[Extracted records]
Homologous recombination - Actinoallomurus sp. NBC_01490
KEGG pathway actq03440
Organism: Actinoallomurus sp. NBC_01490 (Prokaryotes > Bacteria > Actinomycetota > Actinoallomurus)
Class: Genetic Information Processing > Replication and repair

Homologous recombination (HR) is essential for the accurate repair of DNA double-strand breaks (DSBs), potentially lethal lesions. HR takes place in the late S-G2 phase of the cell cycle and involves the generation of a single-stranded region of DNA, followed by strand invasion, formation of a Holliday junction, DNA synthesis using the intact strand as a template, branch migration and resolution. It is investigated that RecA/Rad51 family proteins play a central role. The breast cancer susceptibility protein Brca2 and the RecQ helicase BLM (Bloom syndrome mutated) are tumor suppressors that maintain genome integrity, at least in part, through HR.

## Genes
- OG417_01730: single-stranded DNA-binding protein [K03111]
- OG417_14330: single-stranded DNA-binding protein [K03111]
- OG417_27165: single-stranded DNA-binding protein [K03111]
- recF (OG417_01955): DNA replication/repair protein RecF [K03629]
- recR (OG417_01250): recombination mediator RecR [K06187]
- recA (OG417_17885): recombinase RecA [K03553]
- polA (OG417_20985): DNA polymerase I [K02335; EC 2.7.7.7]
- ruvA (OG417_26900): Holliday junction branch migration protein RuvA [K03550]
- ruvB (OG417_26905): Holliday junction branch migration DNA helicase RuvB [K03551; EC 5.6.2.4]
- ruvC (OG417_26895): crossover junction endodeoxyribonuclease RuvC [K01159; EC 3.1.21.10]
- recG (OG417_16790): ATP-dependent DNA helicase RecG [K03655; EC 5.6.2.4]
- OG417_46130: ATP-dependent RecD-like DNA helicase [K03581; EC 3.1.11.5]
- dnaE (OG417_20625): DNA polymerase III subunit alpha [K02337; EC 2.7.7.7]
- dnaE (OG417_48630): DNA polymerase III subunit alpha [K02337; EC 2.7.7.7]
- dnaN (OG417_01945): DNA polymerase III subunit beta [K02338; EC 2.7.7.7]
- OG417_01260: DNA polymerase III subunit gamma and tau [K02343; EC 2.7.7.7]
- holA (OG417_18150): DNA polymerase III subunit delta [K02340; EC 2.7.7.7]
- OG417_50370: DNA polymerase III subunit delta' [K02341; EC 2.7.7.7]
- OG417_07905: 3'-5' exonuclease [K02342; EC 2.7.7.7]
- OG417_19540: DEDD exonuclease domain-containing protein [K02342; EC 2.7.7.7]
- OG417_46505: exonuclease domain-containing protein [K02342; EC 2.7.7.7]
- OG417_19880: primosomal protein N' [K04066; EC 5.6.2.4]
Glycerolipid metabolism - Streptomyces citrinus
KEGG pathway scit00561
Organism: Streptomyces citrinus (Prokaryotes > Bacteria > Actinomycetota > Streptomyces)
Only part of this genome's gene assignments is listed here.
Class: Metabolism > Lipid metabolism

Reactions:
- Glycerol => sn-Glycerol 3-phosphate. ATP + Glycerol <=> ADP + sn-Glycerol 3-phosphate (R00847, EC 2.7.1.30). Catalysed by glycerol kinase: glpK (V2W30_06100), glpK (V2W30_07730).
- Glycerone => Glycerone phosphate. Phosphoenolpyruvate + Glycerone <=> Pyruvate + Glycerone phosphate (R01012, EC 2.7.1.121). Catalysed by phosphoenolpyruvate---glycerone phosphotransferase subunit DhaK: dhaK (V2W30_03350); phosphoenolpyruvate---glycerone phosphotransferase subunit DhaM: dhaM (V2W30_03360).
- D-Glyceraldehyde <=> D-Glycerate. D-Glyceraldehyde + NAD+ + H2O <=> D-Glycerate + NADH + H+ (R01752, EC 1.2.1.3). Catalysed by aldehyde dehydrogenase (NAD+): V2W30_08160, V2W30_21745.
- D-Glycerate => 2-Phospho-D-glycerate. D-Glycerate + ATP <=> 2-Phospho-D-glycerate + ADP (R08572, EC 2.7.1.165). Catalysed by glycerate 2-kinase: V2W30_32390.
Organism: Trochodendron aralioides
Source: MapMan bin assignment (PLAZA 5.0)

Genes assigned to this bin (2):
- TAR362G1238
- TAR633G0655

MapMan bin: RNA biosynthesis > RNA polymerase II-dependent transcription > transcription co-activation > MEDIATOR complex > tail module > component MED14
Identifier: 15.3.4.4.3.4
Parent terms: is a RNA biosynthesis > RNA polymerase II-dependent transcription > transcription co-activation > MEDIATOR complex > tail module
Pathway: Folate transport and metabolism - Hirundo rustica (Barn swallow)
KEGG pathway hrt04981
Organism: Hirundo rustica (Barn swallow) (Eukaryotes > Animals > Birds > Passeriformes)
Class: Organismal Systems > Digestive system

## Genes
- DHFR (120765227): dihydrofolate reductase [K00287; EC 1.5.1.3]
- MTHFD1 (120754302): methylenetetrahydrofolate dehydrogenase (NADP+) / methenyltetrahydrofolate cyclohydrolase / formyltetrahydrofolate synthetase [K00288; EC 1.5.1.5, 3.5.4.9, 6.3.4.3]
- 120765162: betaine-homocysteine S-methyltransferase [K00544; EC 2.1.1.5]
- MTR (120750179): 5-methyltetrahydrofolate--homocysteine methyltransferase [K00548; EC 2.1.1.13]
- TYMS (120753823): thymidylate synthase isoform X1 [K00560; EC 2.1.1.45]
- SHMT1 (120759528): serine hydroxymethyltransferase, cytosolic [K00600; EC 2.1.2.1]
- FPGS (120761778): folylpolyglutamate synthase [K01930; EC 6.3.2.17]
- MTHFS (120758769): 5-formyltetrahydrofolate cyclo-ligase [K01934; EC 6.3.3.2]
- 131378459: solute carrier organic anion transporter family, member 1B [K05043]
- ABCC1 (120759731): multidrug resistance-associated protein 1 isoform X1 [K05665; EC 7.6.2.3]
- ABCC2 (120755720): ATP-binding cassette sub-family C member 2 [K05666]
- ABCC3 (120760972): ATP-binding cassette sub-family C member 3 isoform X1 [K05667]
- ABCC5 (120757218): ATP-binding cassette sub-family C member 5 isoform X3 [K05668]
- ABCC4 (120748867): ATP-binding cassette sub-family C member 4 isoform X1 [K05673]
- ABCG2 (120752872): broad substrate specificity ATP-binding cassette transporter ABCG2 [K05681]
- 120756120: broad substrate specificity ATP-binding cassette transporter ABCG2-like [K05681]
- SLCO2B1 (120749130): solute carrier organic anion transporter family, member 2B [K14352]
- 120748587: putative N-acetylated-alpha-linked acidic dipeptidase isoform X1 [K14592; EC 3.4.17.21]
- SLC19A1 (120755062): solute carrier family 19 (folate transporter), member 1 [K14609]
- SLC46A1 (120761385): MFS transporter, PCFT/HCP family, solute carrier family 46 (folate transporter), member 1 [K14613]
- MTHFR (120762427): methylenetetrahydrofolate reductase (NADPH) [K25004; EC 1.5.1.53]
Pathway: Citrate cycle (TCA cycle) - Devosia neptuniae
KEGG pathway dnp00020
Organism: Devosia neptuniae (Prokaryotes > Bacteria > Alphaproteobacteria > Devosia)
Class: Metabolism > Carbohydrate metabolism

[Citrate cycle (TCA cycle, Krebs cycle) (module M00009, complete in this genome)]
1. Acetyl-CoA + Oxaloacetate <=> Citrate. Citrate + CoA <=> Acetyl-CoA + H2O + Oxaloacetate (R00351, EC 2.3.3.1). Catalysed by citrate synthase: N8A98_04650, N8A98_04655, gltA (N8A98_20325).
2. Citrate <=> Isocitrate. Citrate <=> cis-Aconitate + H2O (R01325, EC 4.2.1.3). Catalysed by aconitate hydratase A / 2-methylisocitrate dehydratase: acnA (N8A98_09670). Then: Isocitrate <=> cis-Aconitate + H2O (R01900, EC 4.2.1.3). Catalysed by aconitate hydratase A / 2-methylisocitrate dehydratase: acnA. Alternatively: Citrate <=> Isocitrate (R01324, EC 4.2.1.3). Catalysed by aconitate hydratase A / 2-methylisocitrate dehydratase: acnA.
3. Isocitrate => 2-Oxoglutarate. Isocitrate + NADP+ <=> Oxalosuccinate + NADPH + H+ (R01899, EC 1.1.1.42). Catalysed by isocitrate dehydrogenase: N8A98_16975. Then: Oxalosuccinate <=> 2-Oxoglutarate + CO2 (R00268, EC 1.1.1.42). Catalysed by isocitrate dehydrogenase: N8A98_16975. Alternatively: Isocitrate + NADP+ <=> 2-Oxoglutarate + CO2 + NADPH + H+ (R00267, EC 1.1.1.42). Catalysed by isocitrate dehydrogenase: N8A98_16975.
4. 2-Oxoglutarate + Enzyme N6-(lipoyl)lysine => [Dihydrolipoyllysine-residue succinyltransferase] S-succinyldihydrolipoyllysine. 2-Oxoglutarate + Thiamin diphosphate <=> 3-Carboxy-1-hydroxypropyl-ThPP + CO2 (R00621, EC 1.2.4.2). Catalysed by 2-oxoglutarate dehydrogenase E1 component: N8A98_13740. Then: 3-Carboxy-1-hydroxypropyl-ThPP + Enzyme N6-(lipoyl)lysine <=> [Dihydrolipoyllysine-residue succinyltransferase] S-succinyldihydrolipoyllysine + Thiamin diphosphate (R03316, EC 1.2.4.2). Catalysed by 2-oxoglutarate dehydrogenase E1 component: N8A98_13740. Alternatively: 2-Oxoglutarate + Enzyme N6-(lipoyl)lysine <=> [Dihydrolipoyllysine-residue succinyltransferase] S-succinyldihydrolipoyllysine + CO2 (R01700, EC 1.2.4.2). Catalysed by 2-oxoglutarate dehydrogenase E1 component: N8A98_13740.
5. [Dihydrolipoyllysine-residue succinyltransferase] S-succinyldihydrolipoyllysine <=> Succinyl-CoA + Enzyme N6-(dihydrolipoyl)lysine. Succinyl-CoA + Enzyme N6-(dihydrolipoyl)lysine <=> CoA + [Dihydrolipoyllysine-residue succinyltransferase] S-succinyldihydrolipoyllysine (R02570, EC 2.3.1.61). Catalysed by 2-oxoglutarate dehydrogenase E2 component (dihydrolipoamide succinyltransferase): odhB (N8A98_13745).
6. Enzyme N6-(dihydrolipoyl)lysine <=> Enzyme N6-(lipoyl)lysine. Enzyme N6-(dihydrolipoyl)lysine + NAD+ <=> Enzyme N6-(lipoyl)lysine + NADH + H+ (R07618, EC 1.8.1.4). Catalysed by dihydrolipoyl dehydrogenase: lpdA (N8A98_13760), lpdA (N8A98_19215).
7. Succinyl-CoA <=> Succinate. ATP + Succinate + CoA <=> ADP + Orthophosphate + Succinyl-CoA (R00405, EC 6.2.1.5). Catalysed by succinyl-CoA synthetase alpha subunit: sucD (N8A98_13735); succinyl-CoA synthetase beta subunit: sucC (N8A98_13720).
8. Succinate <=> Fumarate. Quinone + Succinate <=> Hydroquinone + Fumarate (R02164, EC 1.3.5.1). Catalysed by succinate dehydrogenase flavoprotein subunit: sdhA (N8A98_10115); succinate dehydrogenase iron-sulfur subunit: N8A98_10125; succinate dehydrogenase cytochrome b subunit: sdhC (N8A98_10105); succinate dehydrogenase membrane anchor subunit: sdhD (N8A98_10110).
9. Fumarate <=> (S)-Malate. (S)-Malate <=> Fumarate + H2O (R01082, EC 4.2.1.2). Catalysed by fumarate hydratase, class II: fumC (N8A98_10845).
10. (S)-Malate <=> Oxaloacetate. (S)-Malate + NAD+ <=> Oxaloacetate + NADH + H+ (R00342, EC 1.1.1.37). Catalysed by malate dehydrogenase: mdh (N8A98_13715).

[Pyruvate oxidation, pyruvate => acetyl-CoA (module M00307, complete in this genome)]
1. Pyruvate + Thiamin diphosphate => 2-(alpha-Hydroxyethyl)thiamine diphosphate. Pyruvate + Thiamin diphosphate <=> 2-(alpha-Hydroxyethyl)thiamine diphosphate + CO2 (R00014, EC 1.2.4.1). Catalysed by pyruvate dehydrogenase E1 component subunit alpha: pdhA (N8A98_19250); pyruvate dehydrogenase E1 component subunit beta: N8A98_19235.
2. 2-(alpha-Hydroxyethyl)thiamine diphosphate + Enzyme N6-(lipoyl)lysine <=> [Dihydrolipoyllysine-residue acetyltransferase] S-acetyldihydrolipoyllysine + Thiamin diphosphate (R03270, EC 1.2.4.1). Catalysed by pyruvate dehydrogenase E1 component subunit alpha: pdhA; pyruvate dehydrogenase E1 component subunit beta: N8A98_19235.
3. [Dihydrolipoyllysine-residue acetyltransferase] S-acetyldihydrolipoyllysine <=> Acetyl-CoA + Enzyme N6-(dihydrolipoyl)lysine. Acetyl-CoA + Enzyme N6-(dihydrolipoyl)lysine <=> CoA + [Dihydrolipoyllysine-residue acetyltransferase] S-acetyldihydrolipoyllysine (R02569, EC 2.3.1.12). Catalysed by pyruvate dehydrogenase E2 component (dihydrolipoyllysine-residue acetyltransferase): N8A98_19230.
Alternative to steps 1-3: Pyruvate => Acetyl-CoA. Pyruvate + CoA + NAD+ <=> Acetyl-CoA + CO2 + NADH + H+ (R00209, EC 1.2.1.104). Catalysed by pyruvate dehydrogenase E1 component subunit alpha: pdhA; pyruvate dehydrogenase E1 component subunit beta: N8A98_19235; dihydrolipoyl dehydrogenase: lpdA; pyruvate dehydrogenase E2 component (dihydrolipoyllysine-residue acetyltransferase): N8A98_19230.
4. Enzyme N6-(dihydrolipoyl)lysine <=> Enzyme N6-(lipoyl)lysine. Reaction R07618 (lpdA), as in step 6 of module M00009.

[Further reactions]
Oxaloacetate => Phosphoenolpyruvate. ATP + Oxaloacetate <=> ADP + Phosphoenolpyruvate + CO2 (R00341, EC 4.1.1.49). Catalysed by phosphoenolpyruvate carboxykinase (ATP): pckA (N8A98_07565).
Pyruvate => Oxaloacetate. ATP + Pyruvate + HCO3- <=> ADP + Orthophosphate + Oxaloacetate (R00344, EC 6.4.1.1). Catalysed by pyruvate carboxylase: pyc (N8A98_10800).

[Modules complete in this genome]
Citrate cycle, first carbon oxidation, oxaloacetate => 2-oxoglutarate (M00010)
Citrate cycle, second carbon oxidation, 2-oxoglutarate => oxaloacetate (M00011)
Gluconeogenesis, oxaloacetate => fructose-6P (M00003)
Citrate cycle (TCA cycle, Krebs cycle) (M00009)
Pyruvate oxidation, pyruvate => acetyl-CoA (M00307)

> _Task directions_: Write out, from the lines above, only those from the line with "Identifier: 15.3.4.4.3.4" to the line with "- 120765162: betaine-homocysteine", exactly as given, including the first and the last.

> _Result of this task_:
Identifier: 15.3.4.4.3.4
Parent terms: is a RNA biosynthesis > RNA polymerase II-dependent transcription > transcription co-activation > MEDIATOR complex > tail module
Pathway: Folate transport and metabolism - Hirundo rustica (Barn swallow)
KEGG pathway hrt04981
Organism: Hirundo rustica (Barn swallow) (Eukaryotes > Animals > Birds > Passeriformes)
Class: Organismal Systems > Digestive system

## Genes
- DHFR (120765227): dihydrofolate reductase [K00287; EC 1.5.1.3]
- MTHFD1 (120754302): methylenetetrahydrofolate dehydrogenase (NADP+) / methenyltetrahydrofolate cyclohydrolase / formyltetrahydrofolate synthetase [K00288; EC 1.5.1.5, 3.5.4.9, 6.3.4.3]
- 120765162: betaine-homocysteine S-methyltransferase [K00544; EC 2.1.1.5]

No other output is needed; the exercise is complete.